Data records:

"""

One subsystem of glcAnaerobicNH4_2 (SBRG/MetPath), a genome-scale metabolic model of Escherichia coli str. K-12 substr. MG1655: 46 reactions and 24 genes.

1. 1,4-alpha-D-glucan transport via diffusion (extracellular to periplasm) irreversible, EC 2.4.1.161
   1,4-alpha-D-glucan [extracellular space] → 1,4-alpha-D-glucan [periplasm]
   Genes: lamB [b4036]

2. N-acetylneuraminate transport via diffusion (extracellular to periplasm)
   N-Acetylneuraminate [extracellular space] ⇌ N-Acetylneuraminate [periplasm]
   Genes: nanC [b4311] or ompF [b0929] or ompC [b2215]

3. Adenosine transport via diffusion (extracellular to periplasm)
   Adenosine [extracellular space] ⇌ Adenosine [periplasm]
   Genes: tsx [b0411]

4. Adenosylcobalimin transport via ton system (extermal)
   Adenosylcobalamin [extracellular space] + H+ [periplasm] → H+ [cytosol] + Adenosylcobalamin [periplasm]
   Genes: btuB [b3966] and (tonB [b1252] and exbD [b3005] and exbB [b3006])

5. Aerobactin secretion (to extracellular)
   Aerobactin minus Fe3 [periplasm] + H+ [periplasm] → H+ [cytosol] + Aerobactin minus Fe3 [extracellular space]

6. Aerobactin transport via ton system (extracellular)
   Aerobactin [extracellular space] + H+ [periplasm] → H+ [cytosol] + Aerobactin [periplasm]

7. Cobinamide transport via ton system (extermal)
   Cobinamide [extracellular space] + H+ [periplasm] → H+ [cytosol] + Cobinamide [periplasm]
   Genes: btuB [b3966] and (tonB [b1252] and exbD [b3005] and exbB [b3006])

8. Cob(1)alamin transport via ton system (extermal)
   Cob(I)alamin [extracellular space] + H+ [periplasm] → H+ [cytosol] + Cob(I)alamin [periplasm]
   Genes: btuB [b3966] and (tonB [b1252] and exbD [b3005] and exbB [b3006])

9. Chloramphenicol transport via TolC system
   Chloramphenicol [periplasm] + H+ [periplasm] → H+ [cytosol] + Chloramphenicol [extracellular space]
   Genes: (acrA [b0463] and acrB [b0462] and tolC [b3035]) or (acrA [b0463] and acrD [b2470] and tolC [b3035])

10. Coprogen transport via ton system (extracellular)
   Coprogen [extracellular space] + H+ [periplasm] → H+ [cytosol] + Coprogen [periplasm]
   Genes: fhuE [b1102] and (tonB [b1252] and exbD [b3005] and exbB [b3006])

11. Copper transport out via proton antiport
   Cu+ [cytosol] + H+ [extracellular space] → H+ [cytosol] + Cu+ [extracellular space]
   Genes: cusC [b0572] and cusF [b0573] and cusB [b0574] and cusA [b0575]

12. Deoxyadenosine transport via diffusion (extracellular to periplasm)
   Deoxyadenosine [extracellular space] ⇌ Deoxyadenosine [periplasm]
   Genes: tsx [b0411]

13. Deoxycytidine transport via diffusion (extracellular to periplasm)
   Deoxycytidine [extracellular space] ⇌ Deoxycytidine [periplasm]
   Genes: tsx [b0411]

14. Fatty acid (dodecanoate) transport via facilitated irreversible diffusion (extracellular to periplasm)
   Dodecanoate (n-C12:0) [extracellular space] → Dodecanoate (n-C12:0) [periplasm]
   Genes: fadL [b2344]

15. Doxorubicin transport via TolC system
   Doxorubicin [periplasm] + H+ [periplasm] → H+ [cytosol] + Doxorubicin [extracellular space]
   Genes: (acrA [b0463] and acrB [b0462] and tolC [b3035]) or (acrA [b0463] and acrD [b2470] and tolC [b3035])

16. Deoxyuridine transport via diffusion (extracellular to periplasm)
   Deoxyuridine [extracellular space] ⇌ Deoxyuridine [periplasm]
   Genes: tsx [b0411]

17. Ferric-dicitrate transport via ton system (extracellular)
   Fe(III)dicitrate [extracellular space] + H+ [periplasm] → H+ [cytosol] + Fe(III)dicitrate [periplasm]
   Genes: fecA [b4291] and (tonB [b1252] and exbD [b3005] and exbB [b3006])

18. Ferric 2,3-dihydroxybenzoylserine transport via ton system (extracellular)
   Ferric 2,3-dihydroxybenzoylserine [extracellular space] + H+ [periplasm] → H+ [cytosol] + Ferric 2,3-dihydroxybenzoylserine [periplasm]
   Genes: (fiu [b0805] and (tonB [b1252] and exbD [b3005] and exbB [b3006])) or (cirA [b2155] and (tonB [b1252] and exbD [b3005] and exbB [b3006]))

19. Fe(III)hydroxamine transport via ton system (extracellular)
   Fe(III)hydroxamate [extracellular space] + H+ [periplasm] → H+ [cytosol] + Fe(III)hydroxamate [periplasm]
   Genes: fhuA [b0150] and (tonB [b1252] and exbD [b3005] and exbB [b3006])

20. Ferrichrome transport via ton system (extracellular)
   Ferrichrome [extracellular space] + H+ [periplasm] → H+ [cytosol] + Ferrichrome [periplasm]
   Genes: fhuA [b0150] and (tonB [b1252] and exbD [b3005] and exbB [b3006])

21. Fe-enterobactin transport via ton system (extracellular)
   Fe-enterobactin [extracellular space] + H+ [periplasm] → H+ [cytosol] + Fe-enterobactin [periplasm]
   Genes: fepA [b0584] and (tonB [b1252] and exbD [b3005] and exbB [b3006])

22. Ferroxamine transport via ton system (extracellular)
   Ferroxamine [extracellular space] + H+ [periplasm] → H+ [cytosol] + Ferroxamine [periplasm]
   Genes: fhuA [b0150] and (tonB [b1252] and exbD [b3005] and exbB [b3006])

23. Fusidic acid transport via TolC system
   Fusidic acid [periplasm] + H+ [periplasm] → H+ [cytosol] + Fusidic acid [extracellular space]
   Genes: (acrA [b0463] and acrB [b0462] and tolC [b3035]) or (acrA [b0463] and acrD [b2470] and tolC [b3035])

24. Glucose transport via diffusion (extracellular to periplasm)
   D-Glucose [extracellular space] → D-Glucose [periplasm]
   Genes: lamB [b4036]

25. Guanine transport via diffusion (extracellular to periplasm)
   Guanine [extracellular space] ⇌ Guanine [periplasm]
   Genes: tsx [b0411]

26. Hexadecanoate transport via facilitated irreversible diffusion (extracellular to periplasm)
   Hexadecanoate (n-C16:0) [extracellular space] → Hexadecanoate (n-C16:0) [periplasm]
   Genes: fadL [b2344]

27. Hexadecenoate transport via facilitated irreversible diffusion (extracellular to periplasm)
   Hexadecenoate (n-C16:1) [extracellular space] → Hexadecenoate (n-C16:1) [periplasm]
   Genes: fadL [b2344]

28. Inosine transport via diffusion (extracellular to periplasm)
   Inosine [extracellular space] ⇌ Inosine [periplasm]
   Genes: tsx [b0411]

29. Maltohexaose transport via diffusion (extracellular to periplasm) irreversible
   Maltohexaose [extracellular space] → Maltohexaose [periplasm]
   Genes: lamB [b4036]

30. MaltopentaoseMaltotriose transport via diffusion (extracellular to periplasm) irreversible
   Maltopentaose [extracellular space] → Maltopentaose [periplasm]
   Genes: lamB [b4036]

31. Maltotriose transport via diffusion (extracellular to periplasm) irreversible
   Maltotriose [extracellular space] → Maltotriose [periplasm]
   Genes: lamB [b4036]

32. MaltotetraoseMaltotriose transport via diffusion (extracellular to periplasm) irreversible
   Maltotetraose [extracellular space] → Maltotetraose [periplasm]
   Genes: lamB [b4036]

33. MaltoseMaltotriose transport via diffusion (extracellular to periplasm) irreversible
   Maltose [extracellular space] → Maltose [periplasm]
   Genes: lamB [b4036]

34. Minocycline transport via TolC system
   H+ [periplasm] + Minocycline [periplasm] → H+ [cytosol] + Minocycline [extracellular space]
   Genes: (acrA [b0463] and acrB [b0462] and tolC [b3035]) or (acrA [b0463] and acrD [b2470] and tolC [b3035])

35. Myo-inositol phosphate transport via diffusion (extracellular to periplasm)
   Myo-Inositol hexakisphosphate [extracellular space] → Myo-Inositol hexakisphosphate [periplasm]

36. Octadecanoate transport via facilitated irreversible diffusion (extracellular to periplasm)
   Octadecanoate (n-C18:0) [extracellular space] → Octadecanoate (n-C18:0) [periplasm]
   Genes: fadL [b2344]

37. Octadecenoate (n-C18:1) transport via facilitated irreversible diffusion (extracellular to periplasm)
   Octadecenoate (n-C18:1) [extracellular space] → Octadecenoate (n-C18:1) [periplasm]
   Genes: fadL [b2344]

38. Protoheme transport irreversible out via diffusion (periplasm to extracellular)
   Protoheme [periplasm] → Protoheme [extracellular space]

39. Tetradecanoate transport via facilitated irreversible diffusion (extracellular to periplasm)
   Tetradecanoate (n-C14:0) [extracellular space] → Tetradecanoate (n-C14:0) [periplasm]
   Genes: fadL [b2344]

40. Tetradecenoate transport via facilitated irreversible diffusion (extracellular to periplasm)
   Tetradecenoate (n-C14:1) [extracellular space] → Tetradecenoate (n-C14:1) [periplasm]
   Genes: fadL [b2344]

41. Tetracycline transport via TolC system
   H+ [periplasm] + Tetracycline [periplasm] → H+ [cytosol] + Tetracycline [extracellular space]
   Genes: (acrA [b0463] and acrB [b0462] and tolC [b3035]) or (acrA [b0463] and acrD [b2470] and tolC [b3035])

42. Uridine transport via diffusion (extracellular to periplasm)
   Uridine [extracellular space] ⇌ Uridine [periplasm]
   Genes: tsx [b0411]

43. Novobiocin transport via diffusion (extracellular to periplasm)
   Novobiocin [extracellular space] ⇌ Novobiocin [periplasm]
   Genes: spontaneous

44. Novobiocin transport via TolC system
   H+ [periplasm] + Novobiocin [periplasm] → H+ [cytosol] + Novobiocin [extracellular space]
   Genes: (acrA [b0463] and acrB [b0462] and tolC [b3035]) or (acrA [b0463] and acrD [b2470] and tolC [b3035])

45. Rifampin transport via diffusion (extracellular to periplasm)
   Rifampin [extracellular space] ⇌ Rifampin [periplasm]
   Genes: spontaneous

46. Rifampin transport via TolC system
   H+ [periplasm] + Rifampin [periplasm] → H+ [cytosol] + Rifampin [extracellular space]
   Genes: (acrA [b0463] and acrB [b0462] and tolC [b3035]) or (acrA [b0463] and acrD [b2470] and tolC [b3035])

Subsystem: Transport, Outer Membrane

"""

— Aim of the task —
Search the records for the word "Fusidic", then list every line that has it.

— Output of the exercise —
23. Fusidic acid transport via TolC system
   Fusidic acid [periplasm] + H+ [periplasm] → H+ [cytosol] + Fusidic acid [extracellular space]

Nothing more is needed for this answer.